Task statement
Calculate how many lines in the following records hold the word "assimilation", and report that number without comment.

(Collected data entries)
- gluconeogenesis I: 11, 14
- superpathway of pyrimidine deoxyribonucleotides de novo biosynthesis (E. coli): 11, 10
- formaldehyde assimilation III (dihydroxyacetone cycle): 10, 16
- TCA cycle I (prokaryotic): 10, 13
- Rubisco shunt: 9, 13
- gluconeogenesis III: 9, 12
- gluconeogenesis II (Methanobacterium thermoautotrophicum): 9, 11
- reductive TCA cycle I: 9, 14
- streptorubin B biosynthesis: 9, 2
- methylerythritol phosphate pathway II: 8, 7
- TCA cycle II (plants and fungi): 8, 11
- TCA cycle III (animals): 8, 14
- glycolysis IV (plant cytosol): 8, 12
- L-arginine biosynthesis II (acetyl cycle): 8, 9
- L-arginine biosynthesis III (via N-acetyl-L-citrulline): 8, 9
- partial TCA cycle (obligate autotrophs): 8, 10
- TCA cycle V (2-oxoglutarate synthase): 8, 10
- TCA cycle IV (2-oxoglutarate decarboxylase): 8, 10
- methylaspartate cycle: 8, 10
- L-lysine biosynthesis I: 8, 10
- pyrimidine deoxyribonucleotides de novo biosynthesis I: 8, 8
- enterobactin biosynthesis: 8, 4
- formaldehyde assimilation II (assimilatory RuMP Cycle): 7, 12
- methylerythritol phosphate pathway I: 7, 6
- formaldehyde assimilation I (serine pathway): 7, 8
- glycolysis V (Pyrococcus): 7, 9
- superpathway of glucose and xylose degradation: 7, 10
- Entner-Doudoroff pathway I: 7, 9
- ethylene biosynthesis V (engineered): 7, 7
- tRNA processing: 7, 4
- peptidoglycan recycling I: 7, 7
- (S)-lactate fermentation to propanoate, acetate and hydrogen: 7, 20
- TCA cycle VII (acetate-producers): 7, 9
- TCA cycle VI (Helicobacter): 7, 12
- pyrimidine deoxyribonucleotides de novo biosynthesis III: 7, 7
- pyrimidine deoxyribonucleotides de novo biosynthesis II: 7, 6
- pyridoxal 5'-phosphate biosynthesis I: 7, 7
- adenosine nucleotides degradation I: 7, 7
- L-ascorbate degradation II (bacterial, aerobic): 7, 9
- L-leucine biosynthesis: 6, 5
- TCA cycle VIII (Chlamydia): 6, 9
- Entner-Doudoroff pathway III (semi-phosphorylative): 6, 6
- glycerol degradation to butanol: 6, 8
- UDP-N-acetylmuramoyl-pentapeptide biosynthesis II (lysine-containing): 6, 7
- L-isoleucine biosynthesis I (from threonine): 6, 8
- reductive TCA cycle II: 6, 11
- glyoxylate cycle: 6, 7
- purine ribonucleosides degradation: 6, 4
- L-arginine biosynthesis IV (archaebacteria): 6, 7
- L-lysine biosynthesis II: 6, 8
- L-lysine biosynthesis VI: 6, 8
- UMP biosynthesis II: 6, 16
- L-methionine biosynthesis II (plants): 6, 5
- UDP-N-acetylmuramoyl-pentapeptide biosynthesis I (meso-diaminopimelate containing): 6, 7
- starch biosynthesis: 6, 5
- tetrapyrrole biosynthesis I (from glutamate): 6, 6
- NAD de novo biosynthesis I (from aspartate): 6, 5
- pyridine nucleotide cycling (plants): 6, 7
- NAD salvage pathway I (PNC VI cycle): 6, 5
- colanic acid (Escherichia coli K12) biosynthesis: 6, 6
- Ac/N-end rule pathway: 6, 1
- folate transformations I: 5, 5
- pentose phosphate pathway (non-oxidative branch) II: 5, 8
- pentose phosphate pathway (non-oxidative branch): 5, 8
- 3-methylbutanol biosynthesis (engineered): 5, 4
- 2-methylcitrate cycle I: 5, 5
- ubiquinol-8 biosynthesis (prokaryotic): 5, 5
- chorismate biosynthesis from 3-dehydroquinate: 5, 7
- superpathway of fermentation (Chlamydomonas reinhardtii): 5, 9
- oleate beta-oxidation: 5, 6
- L-ornithine biosynthesis I: 5, 5
- L-glutamine biosynthesis III: 5, 5
- adenosine nucleotides degradation II: 5, 7
- superpathway of 5-aminoimidazole ribonucleotide biosynthesis: 5, 5
- 5-aminoimidazole ribonucleotide biosynthesis II: 5, 5
- 5-aminoimidazole ribonucleotide biosynthesis I: 5, 5
- D-galacturonate degradation I: 5, 5
- L-arginine degradation II (AST pathway): 5, 5
- C4 photosynthetic carbon assimilation cycle, NAD-ME type: 5, 4
- C4 photosynthetic carbon assimilation cycle, PEPCK type: 5, 4
- L-lysine biosynthesis III: 5, 7
- UMP biosynthesis I: 5, 7
- UMP biosynthesis III: 5, 7
- L-histidine biosynthesis: 5, 5
- type I lipoteichoic acid biosynthesis (S. aureus): 5, 7
- pyrimidine deoxyribonucleotides de novo biosynthesis IV: 5, 7
- pyrimidine deoxyribonucleotides biosynthesis from CTP: 5, 7
- adenosylcobalamin salvage from cobalamin: 5, 2
- CMP-3-deoxy-D-manno-octulosonate biosynthesis: 5, 4
- L-methionine biosynthesis I: 5, 5
- N10-formyl-tetrahydrofolate biosynthesis: 5, 6
- folate transformations II: 5, 6
- sucrose biosynthesis I (from photosynthesis): 5, 8
- ppGpp biosynthesis: 5, 4
- sucrose biosynthesis II: 5, 6
- glucose and glucose-1-phosphate degradation: 5, 4
- glycogen degradation II: 5, 5
- L-citrulline biosynthesis: 5, 14
- L-threonine degradation I: 5, 9
- L-ascorbate degradation I (bacterial, anaerobic): 5, 10
- pyridoxal 5'-phosphate salvage I: 5, 3
- pyridoxal 5'-phosphate salvage II (plants): 5, 3
- 4-amino-2-methyl-5-diphosphomethylpyrimidine biosynthesis II: 5, 4
- lipid IVA biosynthesis (P. gingivalis): 5, 4
- CDP-diacylglycerol biosynthesis II: 4, 4
- galactitol degradation: 4, 5
- phosphopantothenate biosynthesis I: 4, 4
- 2-methylcitrate cycle II: 4, 4
- 1-butanol autotrophic biosynthesis (engineered): 4, 5
- Entner-Doudoroff pathway II (non-phosphorylative): 4, 6
- N-acetyl-D-galactosamine degradation: 4, 7
- D-galactosamine and N-acetyl-D-galactosamine degradation: 4, 7
- 1,3-propanediol biosynthesis (engineered): 4, 6
- gallate degradation III (anaerobic): 4, 5
- ethanolamine utilization: 4, 6
- L-valine biosynthesis: 4, 9
- 3-hydroxypropanoate/4-hydroxybutanate cycle: 4, 6
- purine deoxyribonucleosides degradation I: 4, 2
- adenine and adenosine salvage III: 4, 4
- S-adenosyl-L-methionine salvage I: 4, 4
- autoinducer AI-2 biosynthesis I: 4, 2
- autoinducer AI-2 biosynthesis II (Vibrio): 4, 2
- nucleoside and nucleotide degradation (archaea): 4, 3
- anaerobic energy metabolism (invertebrates, cytosol): 4, 6
- D-galactose degradation I (Leloir pathway): 4, 4
- glycogen degradation I: 4, 5
- L-tryptophan biosynthesis: 4, 4
- PWY-8187: 4, 3
- urea cycle: 4, 5
- L-arginine biosynthesis I (via L-ornithine): 4, 5
- L-carnitine degradation I: 4, 4
- CDP-diacylglycerol biosynthesis I: 4, 4
- pyrimidine deoxyribonucleosides salvage: 4, 3
- UDP-N-acetylmuramoyl-pentapeptide biosynthesis III (meso-diaminopimelate containing): 4, 5
- CMP-8-amino-3,8-dideoxy-D-manno-octulosonate biosynthesis: 4, 3
- D-fructuronate degradation: 4, 4
- siroheme biosynthesis: 4, 2
- flavin biosynthesis I (bacteria and plants): 4, 4
## Assimilatory sulfate reduction, sulfate => H2S (module M00176, complete in this genome)
(1) Sulfate <=> Adenylyl sulfate. ATP + Sulfate <=> Diphosphate + Adenylyl sulfate (R00529, EC 2.7.7.4). Catalysed by bifunctional enzyme CysN/CysC: cysN (PSR62_07690); sulfate adenylyltransferase subunit 2: cysD (PSR62_07685).
(2) Adenylyl sulfate <=> 3'-Phosphoadenylyl sulfate. ATP + Adenylyl sulfate <=> ADP + 3'-Phosphoadenylyl sulfate (R00509, EC 2.7.1.25). Catalysed by adenylylsulfate kinase: cysC (PSR62_11720); bifunctional enzyme CysN/CysC: cysN.
(3) 3'-Phosphoadenylyl sulfate <=> Sulfite. Thioredoxin + 3'-Phosphoadenylyl sulfate <=> Thioredoxin disulfide + Sulfite + Adenosine 3',5'-bisphosphate (R02021, EC 1.8.4.8). Catalysed by phosphoadenosine phosphosulfate reductase: PSR62_09590.
(4) Sulfite <=> Hydrogen sulfide. Hydrogen sulfide + 3 NADP+ + 3 H2O <=> Sulfite + 3 NADPH + 3 H+ (R00858, EC 1.8.1.2). Catalysed by sulfite reductase (NADPH) flavoprotein alpha-component: PSR62_21895. Alternatively: Hydrogen sulfide + 6 Oxidized ferredoxin + 3 H2O <=> Sulfite + 6 Reduced ferredoxin + 6 H+ (R00859, EC 1.8.7.1). Catalysed by sulfite reductase (ferredoxin): PSR62_08635, PSR62_18860.

## Molybdenum cofactor biosynthesis, GTP => molybdenum cofactor (module M00880, complete in this genome)
(1) GTP <=> (8S)-3',8-Cyclo-7,8-dihydroguanosine 5'-triphosphate. GTP + S-Adenosyl-L-methionine + Reduced acceptor <=> (8S)-3',8-Cyclo-7,8-dihydroguanosine 5'-triphosphate + 5'-Deoxyadenosine + L-Methionine + Acceptor (R09394, EC 4.1.99.22). Catalysed by GTP 3',8-cyclase: moaA (PSR62_17045).
(2) (8S)-3',8-Cyclo-7,8-dihydroguanosine 5'-triphosphate <=> Precursor Z. (8S)-3',8-Cyclo-7,8-dihydroguanosine 5'-triphosphate + H2O <=> Precursor Z + Diphosphate (R11372, EC 4.6.1.17). Catalysed by cyclic pyranopterin monophosphate synthase: moaC (PSR62_09250).
(3) Precursor Z <=> Molybdopterin. Precursor Z + 2 Thiocarboxy-[sulfur-carrier protein] <=> Molybdopterin + 2 Sulfur-carrier protein (R09395, EC 2.8.1.12). Catalysed by molybdopterin synthase catalytic subunit: PSR62_12470.
(4) Molybdopterin <=> Adenylated molybdopterin. ATP + Molybdopterin <=> Diphosphate + Adenylated molybdopterin (R09726, EC 2.7.7.75). Catalysed by molybdopterin adenylyltransferase: PSR62_08170.
(5) Adenylated molybdopterin <=> Molybdoenzyme molybdenum cofactor. Adenylated molybdopterin + Molybdate <=> Molybdoenzyme molybdenum cofactor + AMP + H2O (R09735, EC 2.10.1.1). Catalysed by molybdopterin molybdotransferase: PSR62_21245.

## Adenine ribonucleotide biosynthesis, IMP => ADP,ATP (module M00049, complete in this genome)
(1) IMP <=> N6-(1,2-Dicarboxyethyl)-AMP. GTP + IMP + L-Aspartate <=> GDP + Orthophosphate + N6-(1,2-Dicarboxyethyl)-AMP (R01135, EC 6.3.4.4). Catalysed by adenylosuccinate synthase: PSR62_23325.
(2) N6-(1,2-Dicarboxyethyl)-AMP <=> AMP. N6-(1,2-Dicarboxyethyl)-AMP <=> Fumarate + AMP (R01083, EC 4.3.2.2). Catalysed by adenylosuccinate lyase: purB.
(3) AMP <=> ADP. ATP + AMP <=> 2 ADP (R00127, EC 2.7.4.3). Catalysed by adenylate kinase: PSR62_06615, PSR62_07895, PSR62_21105.
(4) ADP <=> ATP. ATP + NDP <=> ADP + Nucleoside triphosphate (R00331, EC 2.7.4.6). Catalysed by nucleoside-diphosphate kinase: ndk.

## CMP-KDO biosynthesis, ribulose-5P => CMP-KDO (module M00063, complete in this genome)
(1) D-Ribulose 5-phosphate <=> D-Arabinose 5-phosphate. D-Arabinose 5-phosphate <=> D-Ribulose 5-phosphate (R01530, EC 5.3.1.13). Catalysed by arabinose-5-phosphate isomerase: PSR62_04095.
(2) D-Arabinose 5-phosphate <=> 3-Deoxy-D-manno-octulosonate 8-phosphate. 3-Deoxy-D-manno-octulosonate 8-phosphate + Orthophosphate <=> Phosphoenolpyruvate + D-Arabinose 5-phosphate + H2O (R03254, EC 2.5.1.55). Catalysed by 2-dehydro-3-deoxyphosphooctonate aldolase (KDO 8-P synthase): kdsA (PSR62_10440).
(3) 3-Deoxy-D-manno-octulosonate 8-phosphate <=> 3-Deoxy-D-manno-octulosonate. 3-Deoxy-D-manno-octulosonate 8-phosphate + H2O <=> 3-Deoxy-D-manno-octulosonate + Orthophosphate (R03350, EC 3.1.3.45). Catalysed by 3-deoxy-D-manno-octulosonate 8-phosphate phosphatase (KDO 8-P phosphatase): PSR62_04100.
(4) 3-Deoxy-D-manno-octulosonate <=> CMP-3-deoxy-D-manno-octulosonate. CTP + 3-Deoxy-D-manno-octulosonate <=> Diphosphate + CMP-3-deoxy-D-manno-octulosonate (R03351, EC 2.7.7.38). Catalysed by 3-deoxy-manno-octulosonate cytidylyltransferase (CMP-KDO synthetase): kdsB (PSR62_23705).
57. Glycyl-L-tyrosine transport via ABC system
   ATP [cytoplasm] + Glycyl-L-tyrosine [extracellular] + H2O [cytoplasm] → ADP [cytoplasm] + Glycyl-L-tyrosine [cytoplasm] + H+ [cytoplasm] + phosphate [cytoplasm]
   Genes: NIAS840_RS03355 or NIAS840_RS03365 or NIAS840_RS03360 or NIAS840_RS03435 or NIAS840_RS09295 or NIAS840_RS03375
   MetaNetX MNXR29611

58. Glycine Reversible Transport via Proton Symport
   Glycine [extracellular] + H+ [extracellular] ⇌ Glycine [cytoplasm] + H+ [cytoplasm]
   Genes: 1029822.3.835_7.peg or 1029822.3.845_7.peg
   MetaNetX MNXR100368

59. H2O Transport via Diffusion
   H2O [extracellular] ⇌ H2O [cytoplasm]
   MetaNetX MNXR98641

60. Heme transport via ABC system, EC 3.6.3.41
   ATP [cytoplasm] + H2O [cytoplasm] + Protoheme [extracellular] → ADP [cytoplasm] + H+ [cytoplasm] + Protoheme [cytoplasm] + phosphate [cytoplasm]
   MetaNetX MNXR76153

61. Mercury (Hg+2) ABC transporter
   ATP [cytoplasm] + H2O [cytoplasm] + Hg2+ [cytoplasm] → ADP [cytoplasm] + H+ [cytoplasm] + Hg2+ [extracellular] + phosphate [cytoplasm]
   Genes: NIAS840_RS03150 or NIAS840_RS00680
   MetaNetX MNXR2956

62. Transport of L-Histidine by Y+ Transporter
   L-histidine [cytoplasm] ⇌ L-histidine [extracellular]
   Genes: 1029822.3.656_16.peg or 1029822.3.663_16.peg

63. Hypoxanthine Transport
   Hypoxanthine [extracellular] ⇌ Hypoxanthine [cytoplasm]
   Genes: NIAS840_RS03950
   MetaNetX MNXR100749

64. L-isoleucine reversible transport via proton symport
   H+ [extracellular] + L-isoleucine [extracellular] ⇌ H+ [cytoplasm] + L-isoleucine [cytoplasm]
   Genes: NIAS840_RS03130
   MetaNetX MNXR3095

65. Transport of L-Isoleucine  via Sodium Symport
   L-isoleucine [extracellular] + Sodium [extracellular] → L-isoleucine [cytoplasm] + Sodium [cytoplasm]
   Genes: 1029822.3.613_27.peg
   MetaNetX MNXR100823

66. Transport of Inositol via Proton Symport, EC 2.6.1.42
   H+ [extracellular] + myo-inositol [extracellular] ⇌ H+ [cytoplasm] + myo-inositol [cytoplasm]
   Genes: NIAS840_RS09595
   MetaNetX MNXR3112

67. Lactulose transport via proton symport
   H+ [extracellular] + Lactulose [extracellular] ⇌ H+ [cytoplasm] + Lactulose [cytoplasm]

68. lactose transport via ABC system (import)
   ATP [cytoplasm] + H2O [cytoplasm] + Lactose [extracellular] → ADP [cytoplasm] + H+ [cytoplasm] + Lactose [cytoplasm] + phosphate [cytoplasm]
   MetaNetX MNXR3207

69. L-leucine reversible transport via proton symport
   H+ [extracellular] + L-leucine [extracellular] ⇌ H+ [cytoplasm] + L-leucine [cytoplasm]
   Genes: NIAS840_RS03130
   MetaNetX MNXR3223

70. Transport of L-Leucine via Sodium Symport
   L-leucine [extracellular] + Sodium [extracellular] → L-leucine [cytoplasm] + Sodium [cytoplasm]
   Genes: 1029822.3.613_27.peg
   MetaNetX MNXR101056

71. L-Lactate Reversible Transport via Proton Symport
   H+ [extracellular] + L-lactate [extracellular] ⇌ H+ [cytoplasm] + L-lactate [cytoplasm]
   MetaNetX MNXR101277

72. na1[c]/malate symporter
   L-malate [extracellular] + Sodium [extracellular] ⇌ L-malate [cytoplasm] + Sodium [cytoplasm]
   Genes: NIAS840_RS01605
   MetaNetX MNXR27594

73. L-malate reversible transport via proton symport
   H+ [extracellular] + L-malate [extracellular] ⇌ H+ [cytoplasm] + L-malate [cytoplasm]
   Genes: NIAS840_RS01605
   MetaNetX MNXR3409

74. maltose transport via ABC system, EC 3.6.3.19
   ATP [cytoplasm] + H2O [cytoplasm] + Maltose [extracellular] → ADP [cytoplasm] + H+ [cytoplasm] + Maltose [cytoplasm] + phosphate [cytoplasm]
   MetaNetX MNXR3403

75. maltose transport via PEP:Pyr PTS
   Maltose [extracellular] + Phosphoenolpyruvate [cytoplasm] → Maltose 6-phosphate [cytoplasm] + Pyruvate [cytoplasm]
   Genes: unknown gene and NIAS840_RS04120 and unknown genes
   MetaNetX MNXR3404

76. mannotriose transport via ABC transporter
   ATP [cytoplasm] + H2O [cytoplasm] + mannotriose (beta-1,4) [extracellular] → ADP [cytoplasm] + H+ [cytoplasm] + mannotriose (beta-1,4) [cytoplasm] + phosphate [cytoplasm]

77. D-mannose transport via PEP:Pyr PTS
   D-Mannose [extracellular] + Phosphoenolpyruvate [cytoplasm] → D-Mannose 6-phosphate [cytoplasm] + Pyruvate [cytoplasm]
   Genes: NIAS840_RS01000 or NIAS840_RS05860 or ((NIAS840_RS05850 or NIAS840_RS01010) and (NIAS840_RS01010 or NIAS840_RS05850) and NIAS840_RS04120 and (NIAS840_RS01005 or NIAS840_RS05855) and unknown gene)
   MetaNetX MNXR3429

78. melibiose transport via ABC system (import)
   ATP [cytoplasm] + H2O [cytoplasm] + Melibiose [extracellular] → ADP [cytoplasm] + H+ [cytoplasm] + Melibiose [cytoplasm] + phosphate [cytoplasm]

79. L-methionyl-L-alanine transport via ABC system
   ATP [cytoplasm] + H2O [cytoplasm] + L-methionyl-L-alanine [extracellular] → ADP [cytoplasm] + H+ [cytoplasm] + L-methionyl-L-alanine [cytoplasm] + phosphate [cytoplasm]
   Genes: NIAS840_RS03355 or NIAS840_RS03365 or NIAS840_RS03360 or NIAS840_RS03435 or NIAS840_RS09295 or NIAS840_RS03375
   MetaNetX MNXR79907

80. D-methionine transport via ABC system
   ATP [cytoplasm] + H2O [cytoplasm] + D-Methionine [extracellular] → ADP [cytoplasm] + H+ [cytoplasm] + D-Methionine [cytoplasm] + phosphate [cytoplasm]
   Genes: NIAS840_RS00785 and (NIAS840_RS00780 or WP_003704983.1) and unknown gene
   MetaNetX MNXR3489

81. L-methionine S-oxide transport via ABC system
   ATP [cytoplasm] + H2O [cytoplasm] + L-Methionine Sulfoxide [extracellular] → ADP [cytoplasm] + H+ [cytoplasm] + L-Methionine Sulfoxide [cytoplasm] + phosphate [cytoplasm]
   Genes: NIAS840_RS00785 and (WP_003704983.1 or NIAS840_RS00780) and unknown gene
   MetaNetX MNXR3496

82. L-methionine R-oxide transport via ABC system
   ATP [cytoplasm] + H2O [cytoplasm] + L-methionine-R-sulfoxide [extracellular] → ADP [cytoplasm] + H+ [cytoplasm] + L-methionine-R-sulfoxide [cytoplasm] + phosphate [cytoplasm]
   Genes: unknown gene and (WP_003704983.1 or NIAS840_RS00780) and NIAS840_RS00785
   MetaNetX MNXR27805

83. L-methionine transport via ABC system
   ATP [cytoplasm] + H2O [cytoplasm] + L-methionine [extracellular] → ADP [cytoplasm] + H+ [cytoplasm] + L-methionine [cytoplasm] + phosphate [cytoplasm]
   Genes: 1029822.3.142_25.peg or 1029822.3.144_23.peg
   MetaNetX MNXR3503

84. Menaquinone secretion (menaquinone 7)
   Menaquinone 7 [extracellular] → Menaquinone 7 [cytoplasm]
   MetaNetX MNXR80882

85. mannitol transport via PEP:Pyr PTS
   D-Mannitol [extracellular] + Phosphoenolpyruvate [cytoplasm] → D-Mannitol 1-phosphate [cytoplasm] + Pyruvate [cytoplasm]
   Genes: NIAS840_RS04120 and NIAS840_RS03045 and NIAS840_RS03040 and NIAS840_RS03045 and unknown gene
   MetaNetX MNXR38088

Exercise response
5